BEGIN

Spondylocostal dysostosis 3
Homo sapiens, Enrichr library Rare Diseases GeneRIF ARCHS4 Predictions

Set type: genes associated with a disease
Resource: https://www.ncbi.nlm.nih.gov/gene/about-generif

Genes (200):
AACS, ABC7-42404400C24.1, ABC7-42418200C9.1, ABCB9, ABHD1, AC004386.4, AC005176.2, AC009967.3, AC016712.1, AC019109.1, ADCY9, ADGRD2, AFMID, AL353898.1, AL354828.2, ALG14, ANKRD36B, AP006285.1, AP006285.2, AP1M1, AP4S1, ARGFXP1, ASB18, ATAT1, ATCAY,
ATP8B3, ATXN2, BLCAP, BPNT1, C12orf57, C19orf48P, CA5A, CABP4, CARD14, CATSPER2, CBFA2T2, CCAR1, CCNB3P1, CDC5L, CFAP97D1, CHRNB4, CHST5, CKB, CLCN2, CMB9-22P13.1, CNR2, CPT1C, CRB1, CSKMT, CSTPP1,
CTC-281F24.3, CTC1, CTD-2521M24.4, DACT3, DAND5, DBP, DCAKD, DLL1, DOCK8-AS1, DPP9, DPYSL4, DRAXIN, EIF4A2, EXD1, FAM3A, FCGR2A, FSD2, FXYD6, GABPB2, GDAP1L1, GK5, GNRHR2, GPR83, GSTT4, GTF2IP7,
GTF2IRD2, GUSBP2, GUSBP3, HAP1, HCAR1, HES6, HINFP, HINT3, HSD11B1L, IZUMO2, KB-1980E6.2, KCNE4, KCNMB4, KLC1, LINC02210, LRMDA, LRRC36, LRRC49, MAGED4, MARCKSL1P2, MARVELD2, MCF2L2, MLLT11, MORN3, MRNIP,
MTHFD2P1, MTRNR2L3, NDUFS7, NEUROD1, NHLH1, NOP56, NPFFR1, P2RX5-TAX1BP3, PCBP4, PCDHB1, PCDHB2, PCDHGA1, PCDHGA8, PDE6A, PDZD7, PGBD4, PKD1L2, PLIN5, POLN, RABGGTB, RAD52, RGS16, RP1-34L19.1, RP11-111M22.2, RP11-1348G14.1,
RP11-154D6.2, RP11-252A24.2, RP11-2I17.1, RP11-307A17.2, RP11-346I3.2, RP11-347C12.3, RP11-354K4.1, RP11-38O23.4, RP11-566K19.12, RP11-77H9.1, RP13-198D9.4, RP3-499B10.3, RP5-1000K24.2, S1PR3, SAG, SCAND2P, SCAND3, SEC14L6, SFI1, SHF, SHOX, SIAE, SLC19A4P, SLC36A2, SLC4A8,
SNHG32, SPACA6, STOML1, SUZ12P1, TAF1D, TAGLN3, TCF23, TMEM107, TMEM116, TMEM120B, TMEM169, TMEM266, TRAPPC5, TRIM72, TRIM73, TSLIG3C, TSPAN10, TUBA1A, UBAP2, USHBP1, USP11, VPS53, VWA5B1, WDR31, WFDC11,
YWHAQP5, ZBTB25, ZBTB8A, ZBTB8B, ZFR2, ZNF26, ZNF347, ZNF382, ZNF397, ZNF414, ZNF546, ZNF557, ZNF568, ZNF578, ZNF66, ZNF674, ZNF688, ZNF70, ZNF713, ZNF716, ZNF75A, ZNF774, ZNF793, ZNF99, ZSCAN5A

END

**TASK STATEMENT**.
Having found the line that contains "Set type: genes associated with a disease", set down that line and all the rest through the end of the records, exactly.

**EXERCISE RESULT**.
Set type: genes associated with a disease
Resource: https://www.ncbi.nlm.nih.gov/gene/about-generif

Genes (200):
AACS, ABC7-42404400C24.1, ABC7-42418200C9.1, ABCB9, ABHD1, AC004386.4, AC005176.2, AC009967.3, AC016712.1, AC019109.1, ADCY9, ADGRD2, AFMID, AL353898.1, AL354828.2, ALG14, ANKRD36B, AP006285.1, AP006285.2, AP1M1, AP4S1, ARGFXP1, ASB18, ATAT1, ATCAY,
ATP8B3, ATXN2, BLCAP, BPNT1, C12orf57, C19orf48P, CA5A, CABP4, CARD14, CATSPER2, CBFA2T2, CCAR1, CCNB3P1, CDC5L, CFAP97D1, CHRNB4, CHST5, CKB, CLCN2, CMB9-22P13.1, CNR2, CPT1C, CRB1, CSKMT, CSTPP1,
CTC-281F24.3, CTC1, CTD-2521M24.4, DACT3, DAND5, DBP, DCAKD, DLL1, DOCK8-AS1, DPP9, DPYSL4, DRAXIN, EIF4A2, EXD1, FAM3A, FCGR2A, FSD2, FXYD6, GABPB2, GDAP1L1, GK5, GNRHR2, GPR83, GSTT4, GTF2IP7,
GTF2IRD2, GUSBP2, GUSBP3, HAP1, HCAR1, HES6, HINFP, HINT3, HSD11B1L, IZUMO2, KB-1980E6.2, KCNE4, KCNMB4, KLC1, LINC02210, LRMDA, LRRC36, LRRC49, MAGED4, MARCKSL1P2, MARVELD2, MCF2L2, MLLT11, MORN3, MRNIP,
MTHFD2P1, MTRNR2L3, NDUFS7, NEUROD1, NHLH1, NOP56, NPFFR1, P2RX5-TAX1BP3, PCBP4, PCDHB1, PCDHB2, PCDHGA1, PCDHGA8, PDE6A, PDZD7, PGBD4, PKD1L2, PLIN5, POLN, RABGGTB, RAD52, RGS16, RP1-34L19.1, RP11-111M22.2, RP11-1348G14.1,
RP11-154D6.2, RP11-252A24.2, RP11-2I17.1, RP11-307A17.2, RP11-346I3.2, RP11-347C12.3, RP11-354K4.1, RP11-38O23.4, RP11-566K19.12, RP11-77H9.1, RP13-198D9.4, RP3-499B10.3, RP5-1000K24.2, S1PR3, SAG, SCAND2P, SCAND3, SEC14L6, SFI1, SHF, SHOX, SIAE, SLC19A4P, SLC36A2, SLC4A8,
SNHG32, SPACA6, STOML1, SUZ12P1, TAF1D, TAGLN3, TCF23, TMEM107, TMEM116, TMEM120B, TMEM169, TMEM266, TRAPPC5, TRIM72, TRIM73, TSLIG3C, TSPAN10, TUBA1A, UBAP2, USHBP1, USP11, VPS53, VWA5B1, WDR31, WFDC11,
YWHAQP5, ZBTB25, ZBTB8A, ZBTB8B, ZFR2, ZNF26, ZNF347, ZNF382, ZNF397, ZNF414, ZNF546, ZNF557, ZNF568, ZNF578, ZNF66, ZNF674, ZNF688, ZNF70, ZNF713, ZNF716, ZNF75A, ZNF774, ZNF793, ZNF99, ZSCAN5A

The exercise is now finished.